The answer is spectacular.  I think, barring any further requests or complaints from the bride and groom, I have hit on THE mixture we’ll be using for the wedding.  And of course, as always, I’ve learned some things too.

Last time I made a floaty, creamy filling that coated the tongue and whispered with sweetness.  This time, I wanted something tart – almost aggressive – to to cut through the sometimes overwhelming clouds of frosting.  I combined 1 bag each frozen raspberries and frozen peach chunks, 1-2 cups champagne, and about ¼ cup of sugar in a small pot, and simmered them together for 20-30 minutes.  I was hoping for a thickened, jam-like compote, but I think there was too much champagne for that, and the mixture stayed fairly loose.  The flavor was great, though – with such a small quantity of sugar, the tartness of the fruit and champagne made the mixture bright and assertive.

When the cupcakes were baked, and both they and this ruby mixture were completely cool, I cut the middles out of the full sized cupcakes and deposited a teaspoon or two of filling into each.  To my relief, despite being thin, the juice of the filling did not bleed through and stain the exterior of the cakes.  Bright red splotches on otherwise pristine ivory-white wedding cupcakes would be disastrous.

When I mixed up the frosting this time, my butter and mascarpone cheese were not as terrifically soft as they were in my last attempt.  Therefore, they creamed together without the fearful separation I wrote about previously.  The edges and ripples of the swirls were still not as rigid and fluted as they are on bakery cakes, but they were still okay.  And when I went to frost the mini cupcakes, I finally figured out what was going on.

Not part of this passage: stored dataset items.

KIAA1958, C9orf43, GAMT, CDC37L1, UIMC1, GGT7, WAS, CIRBP, BAX, RAB27A, PAK1IP1, CBX7, ST7, MEF2B, KCTD19, ATP23, LARP4B, LRSAM1, PCDHGA12, MPLKIP, ATOX1, ZFHX3, CRTC2, SDF2L1, RAC3,
MANBAL, UBC, KRTAP4-8, YTHDF1, SUCO, R3HDM2, COX6B1, CCAR2, LRRC58, FBXW5, PYCR3, INAVA, ZBTB43, GABARAP, OCEL1, SPATA4, IMPACT, MKRN2, ACAA1, ZNF549, ODF1, UBP1, IST1, HDGF, XIAP,
TPCN2, PRDM15, RPS24, ADPRH, BET1L, WARS2, ZSCAN9, DCAF8, PIGN, RABEPK, CLN5, TMEM65, SMYD3, CREB3L4, UBE2F-SCLY, CEP162, MEGF9, UBE2N, LPIN2, ISYNA1, BTRC, THAP4, MLH1, EID2, DCDC2,
MAP2K6, AK9, KLHL28, PJVK, LYSMD1, UBALD1, PRIM1, NUP155, MRPL41, KRABD3, DGAT2, IRAK1BP1, MBNL1, MND1, STMN2, TSPAN15, C2CD3, FLVCR2, OTUD7B, NCLN, PSKH2, SOHLH2, TERF1, MAGOHB, ATP1A3,
LMBR1L, CRTC3, EPS15, IL4R, ARID1A, FLOT1, POLR3F, ZNF443, LRP6, NSDHL, WASHC3, LRRC37A3, ZNF165, DHX8, TEX10, LCA5L, MT2A, JDP2, CENPE, MEAK7, ERAL1, ATG14, SYNGR3, CBLB, PPP1R2C,
MIS18A, NUBP2, PPP6R1, CIAO2B, ZNF436, C1orf50, ADORA1, DOCK6, METTL1, MYO1D, RANBP10, ROMO1, GYPE, TMEM250, DGLUCY, TGFBI, TBPL1, IGLV6-57, LCP1, XAB2, KRTDAP, ARHGEF16, ITSN2, ELAC1, KIF2A,
ABLIM3, MAPK7, XXYLT1, ZBTB25, H2AC14, ZNF517, CCL27, PPP1R8, PXN, TRIP11, VCPKMT, ZNF182, ZNF696, SSBP3, NFIL3, IFT74, MPZL3, MUC4, LRWD1, SOD1, SRSF7, KCNK12, IL1RN, CTDSP2, CYP20A1,
SLC35H1, GATD1, CYBRD1, TCTN1, ZDHHC12, ZNF366, FYRD1, DENND2B, CD276, STMN3, RIGI, TYW3, BACE2, ATF6, ZNF195, ZBTB46, NIT1, TSPAN4, ZMYND19, KAT7, MAGEA12, RAP1GDS1, KLHL17, ZMYND10, PRLR,
MRPS16, USP2, MSRB1, ZNF557, ALG14, SURF6, ALG12, SLC25A13, YTHDF2, MORN4, GLIS1, FOXD1, APOE, PIAS1, LINC02898, NHLRC3, FAM186B, JUP, MYB, ADH5, HEMK2, AMMECR1L, MMS22L, ZNF318, USP20,
NAT1, ADD2, RGP1, WDR26, MED14, ANKRD45, NFATC2IP, SLC3A2, MIB1, GALNT11, NSUN2, MYL6B, SLC25A16, PPRC1, DCSTAMP, CXorf58, PDZD8, PDCD11, AFF4, MROH1, PSMD3, FAHD1, SPINT2, MTHFD2L, RBM48,
SHC3, DDX49, CYFIP1, NECTIN3, HNRNPL, SYTL3, HS2ST1, ANO8, PCCA, TRPV3, NOP16, NBPF12, NFATC2, NXPE3, FAF2, TCP11L2, MRPL14, FAM186A, MFAP3, DAGLB, ANK3, KLLN, ADA2, PRKD2, SRPRB,
PABPN1, BNIP3, ZFP92, GPKOW, PINX1, ALDH2, IQSEC3, MRPL52, GPR173, IFTAP, DMD, MED6, NKAPD1, AARSD1, TBL1XR1, SLC4A7, RASIP1, NPM3, KLHL12, METTL22, SEPSECS, RAB26, FICD, SLC33A2, GADD45B,
CCDC163, SLC13A3, GMFB, CSNK1G1, ALG10, ENTPD1, ZNF45, SLC26A2, ZC3H11D, UBE4B, GABBR1, MFSD8, EIF4E2, ICAM5, ITGA2B, ARMH1, RAP1GAP, LARGE2, FCHSD1, TROAP, CEP250, LHX3, TMEM108, PISD, FLYWCH1,
CAPZA3, GINS1, SOCS3, SFXN4, ZNF623, POLR1A, LUC7L, MBP, MBD5, CCDC22, CD160, ANTXR2, GLB1, LRBA, TMEM116, POM121, IDH1, PRKCSH, ARL8A, KLF16, KRCC1, CMBL, GNG7, ZFP36L2, SUSD1,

I ran low on frosting as I approached the minis, and because I was now out of mascarpone cheese I plopped a half-softened half-stick of butter into my mixer and let it rip.  Immediately, even though I hadn’t upped the ratio of sugar in the mix, this frosting was different.  The flowers, which I’ll say more about in a minute, actually had fluted edges, and the frosting required more pressure to liberate from my piping bag.  Mascarpone cheese, even when it’s cold, is already softer than butter.  It is never going to result in the same consistency as pure buttercream because it is such a soft cheese.  So while it is fine for simple swirls or covering a cake, it is not great for detail work that requires sharp edges or fine points.

As you can see, these are the best flowers I’ve made so far, thanks mostly to the higher ratio of butter to mascarpone in the frosting.  I still wondered why mine did not seem to ripple out of the petal tip I was using the same way they do in the instructional video I’m using, until I remembered – what an epiphany – that I’m left handed.  If you turn a cupcake to the left while you hold the piping bag in your right hand, you probably need to turn the cupcake to the right if you’re going to hold the piping bag in your left hand.  I realized this minutes too late to apply it this time around, but now I know.  That way the icing will emerge from the piping bag in the same pattern as it would for a right handed person. 

Survey said these were the best version I’d attempted yet by leaps and bounds.  The filling was perfect because it provided the right counterpoint to the achingly sweet frosting and the delicately sugary cake.  The flowers looked like flowers, and the blue sugar I found for the full size cupcakes is a deep enough blue to look sophisticated and adult (previous, lighter versions would bit better on sweets for a baby shower than on wedding cupcakes).

Next month, the challenge is piping.  I’ve purchased some beautiful ivory and gray cupcake wrappers that we’ll be using for the wedding, and I’d like to be able to imitate – if not copy – the leafy designs on them as the piped décor on one of the full sized cakes.  This will give me at least one more trial run with buttercream before the big day, and allow me to prove my theory about the mini cupcake flowers.  It will also, assuming Oregon’s weather gets its act together and remembers it’s Memorial Day weekend, give me a chance to see how the frosting behaves in warmer temperatures.

Fingers metaphorically crossed (it’s too hard to type otherwise)!